# TASK ITEM:
Only the lines from the top of the material through the line containing "- 111952649 [SMURF]/111980654" should be restated, each one exactly.

# DATASET RECORDS:
Interactions and regulation (reference wiring, genes placed by orthology)
- Key: -> activation, -| inhibition, => induced expression, =| repressed expression, --- binding, -+- dissociation, ..> indirect effect, -/- lost interaction, ... state change.
- amfra/112069876 [AMFR]/112073611 [AMFR] -> the complex of ubc group (ubc, 111952394 [RP-L40e], 111956783 [RP-L40e], 111976039 [RP-L40e], 111979405 [RP-L40e], 111951632 [RP-S27Ae], 111978248 [RP-S27Ae]) + mfn2 group (mfn2, rhot2, fkbp8, tomm70, 111975528 [MFN1], 112070274 [MFN1], 112067989 [RHOT1], 111976334 [RHOT2], 111952611 [FKBP8], 111962437 [FKBP8]) (ubiquitination)
- 111952649 [SMURF]/111980654 [SMURF] -> the complex of ubc group + mfn2 group (ubiquitination)
- traf2b group (traf2b, 111961730 [TRAF2], 111963931 [TRAF2], 111964003 [TRAF2], 111974936 [TRAF2]) -> the complex of ubc group + mfn2 group (ubiquitination)
- marchf5 group (marchf5, marchf5l, 111961777 [MARCH5], 111978210 [MARCH5]) -> the complex of ubc group + mfn2 group (ubiquitination)
- the complex of pink1 + tomm70 + 112079247 [TOM20] + tomm7 -> siah1/112069681 [SIAH1]; becn1
- the complex of pink1 + tomm70 + 112079247 [TOM20] + tomm7 -> prkn (phosphorylation)
- siah1/112069681 [SIAH1] -> the complex of ubc group + mfn2 group (ubiquitination)
- prkn -> the complex of ubc group + mfn2 group (ubiquitination)
- prkn -| mfn2
- mfn2 --- opa1/111952488 [OPA1]
- pink1 -> 111966425 [BCL2L1] group (111966425 [BCL2L1], 111969046 [BCL2L1], 111969874 [BCL2L1], 111977217 [BCL2L1]) (phosphorylation)
- 111966425 [BCL2L1] group -| 111957928 [PGAM5]/111961444 [PGAM5]/111973813 [PGAM5]
- huwe1/111966132 [HUWE1] -> the complex of ubc group + mfn2 group (ubiquitination)
- mul2 group (mul2, mul1, mul3, 111966725 [MUL1], 111979136 [MUL1]) -> the complex of ubc group + mfn2 group (ubiquitination)
- 111951466 [USP15]/111951509 [USP15] -| mfn2 group
- mfn2 group --- tax1bp1a
- tax1bp1a --- gabarapa group (gabarapa, gabarapl2, map1lc3b, map1lc3cl, 111954890 [GABARAP], 111958903 [GABARAP], 111960323 [GABARAP], 112075337 [GABARAP])
- usp30 -| mfn2 group
- kras group (kras, rras2, 111952380 [HRAS], 111962576 [HRAS], 111952297 [KRAS], zgc:55558, 111953290 [MRAS], 111974115 [RRAS2]) -> hif1al2 group (hif1al2, hif1ab, 111949752 [HIF1A], 111963342 [HIF1A], 111982824 [HIF1A]) (indirect effect)
- mapk10 group (mapk10, 111951896 [JNK], 111961224 [JNK], 111964417 [JNK], 111965385 [JNK], 111967720 [JNK], 111978139 [JNK], 111978569 [JNK]) -> 111956675 [JUN] group (111956675 [JUN], 111972264 [JUN], 111975849 [JUN], 111979459 [JUN], 112074546 [JUN], 112075772 [JUN]) (phosphorylation)
- 111957533 [ATF4]/111980403 [ATF4]/111981084 [ATF4] => prkn
- fkbp8/111952611 [FKBP8]/111962437 [FKBP8] --- gabarapa group
- mul2 group --- gabarapa group
- 112069324 [SAM50]/112072653 [SAM50] --- gabarapa group
- nlrx1 --- gabarapa group
- foxo3b group (foxo3b, 111963550 [FOXO3], 111963551 [FOXO3], 111968441 [FOXO3], 112073683 [FOXO3], 112077841 [FOXO3]) -> cited2/111954442 [CITED2]
- rabgef1 -> rab5c/111955731 [RAB5A]/111981322 [RAB5C]
- the complex of mon1a + ccz1 -> 111957488 [RAB7A] group (111957488 [RAB7A], 111961782 [RAB7A], 111963888 [RAB7A], 111966581 [RAB7A], 111969921 [RAB7A], 111970110 [RAB7A], 112071683 [RAB7A])
- prkn -> 111966604 [MITF] group (111966604 [MITF], 111969377 [MITF], 111969853 [MITF], 111976225 [MITF]); tfeb/112072130 [TFEB]; tfe3b group (tfe3b, 111969870 [TFE3], 112073801 [TFE3], 112077755 [TFE3]) (indirect effect)
Benzoate degradation in Sutterella megalosphaeroides
Subsystem of 2259134.3 (emmamglass/ProbioticsAndWomensHealth), a genome-scale metabolic model of Sutterella megalosphaeroides. It holds 6 reactions and 6 genes.
The model file names no subsystems; reactions are grouped by the subsystem or pathway that their identifiers have in BiGG, VMH, KEGG or MetaCyc.

reaction | equation | compartment | EC | gene rule | PMID
rxn03897_c: benzoate 1,2-dioxygenase | NADH + O2 + H+ + Benzoate → cis-1,2-dihydroxybenzoate + NAD | cytosol | 1.14.12.10 | hoh:Hoch_5279 | -
rxn03898_c: rxn03898 | NADPH + O2 + H+ + Benzoate → NADP + cis-1,2-dihydroxybenzoate | cytosol | 1.14.12.10 | hoh:Hoch_5279 | -
rxn02483_c: 4-Carboxymuconolactone carboxy-lyase | 4-Carboxymuconolactone + H+ → 3-oxoadipate-enol-lactone + CO2 | cytosol | 4.1.1.44 | vbc:C5Q97_18630 or sutt:SUTMEG_06550 or parc:CI960_07510 or arf:AR1Y2_2158 | -
rxn02144_c: 4-Carboxymethylbut-3-en-4-olide enol-lactonohydrolase | 3-oxoadipate-enol-lactone + H2O ⇌ 3-Oxoadipate + H+ | cytosol | 3.1.1.24 | halq:Hrr1229_013965 | -
rxn00587_c: Catechol:oxygen 2,3-oxidoreductase(decyclizing) | Catechol + O2 → 2-Hydroxymuconic semialdehyde + H+ | cytosol | 1.13.11.2 | - | -
rxn01896_c: 2-Hydroxymuconate-Semialdehyde Formylhydrolase | H2O + 2-Hydroxymuconic semialdehyde → Formate + H+ + Oxopent-4-enoate | cytosol | 3.7.1.9 | - | -

Genes: hoh:Hoch_5279, vbc:C5Q97_18630, sutt:SUTMEG_06550, parc:CI960_07510, arf:AR1Y2_2158, halq:Hrr1229_013965
Organism: Xenorhabdus beddingii. Proteins placed by automatic annotation (unreviewed entries).

Sub-pathway: 4-amino-4-deoxy-alpha-L-arabinose undecaprenyl phosphate from UDP-4-deoxy-4-formamido-beta-L-arabinose and undecaprenyl phosphate
Step 1 of 2: undecaprenyl-phosphate 4-deoxy-4-formamido-L-arabinose transferase (EC 2.4.2.53). Genes: arnC (Xbed_01246, A0A1Y2SRF0)
  UDP-4-deoxy-4-formamido-beta-L-arabinose + di-trans,octa-cis-undecaprenyl phosphate = 4-deoxy-4-formamido-alpha-L-arabinopyranosyl di-trans,octa-cis-undecaprenyl phosphate + UDP [RHEA:27722]
Step 2 of 2: 4-deoxy-4-formamido-L-arabinose-phosphoundecaprenol deformylase (EC 3.5.1.n3). Genes: arnD (Xbed_01244, A0A1Y2SSG0)
  4-deoxy-4-formamido-alpha-L-arabinopyranosyl di-trans,octa-cis-undecaprenyl phosphate + H2O = 4-amino-4-deoxy-alpha-L-arabinopyranosyl di-trans,octa-cis-undecaprenyl phosphate + formate [RHEA:27734]

Pathway: 4-amino-4-deoxy-alpha-L-arabinose undecaprenyl phosphate biosynthesis (glycolipid biosynthesis) in Xenorhabdus beddingii.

# COMPLETED EXERCISE:
Interactions and regulation (reference wiring, genes placed by orthology)
- Key: -> activation, -| inhibition, => induced expression, =| repressed expression, --- binding, -+- dissociation, ..> indirect effect, -/- lost interaction, ... state change.
- amfra/112069876 [AMFR]/112073611 [AMFR] -> the complex of ubc group (ubc, 111952394 [RP-L40e], 111956783 [RP-L40e], 111976039 [RP-L40e], 111979405 [RP-L40e], 111951632 [RP-S27Ae], 111978248 [RP-S27Ae]) + mfn2 group (mfn2, rhot2, fkbp8, tomm70, 111975528 [MFN1], 112070274 [MFN1], 112067989 [RHOT1], 111976334 [RHOT2], 111952611 [FKBP8], 111962437 [FKBP8]) (ubiquitination)
- 111952649 [SMURF]/111980654 [SMURF] -> the complex of ubc group + mfn2 group (ubiquitination)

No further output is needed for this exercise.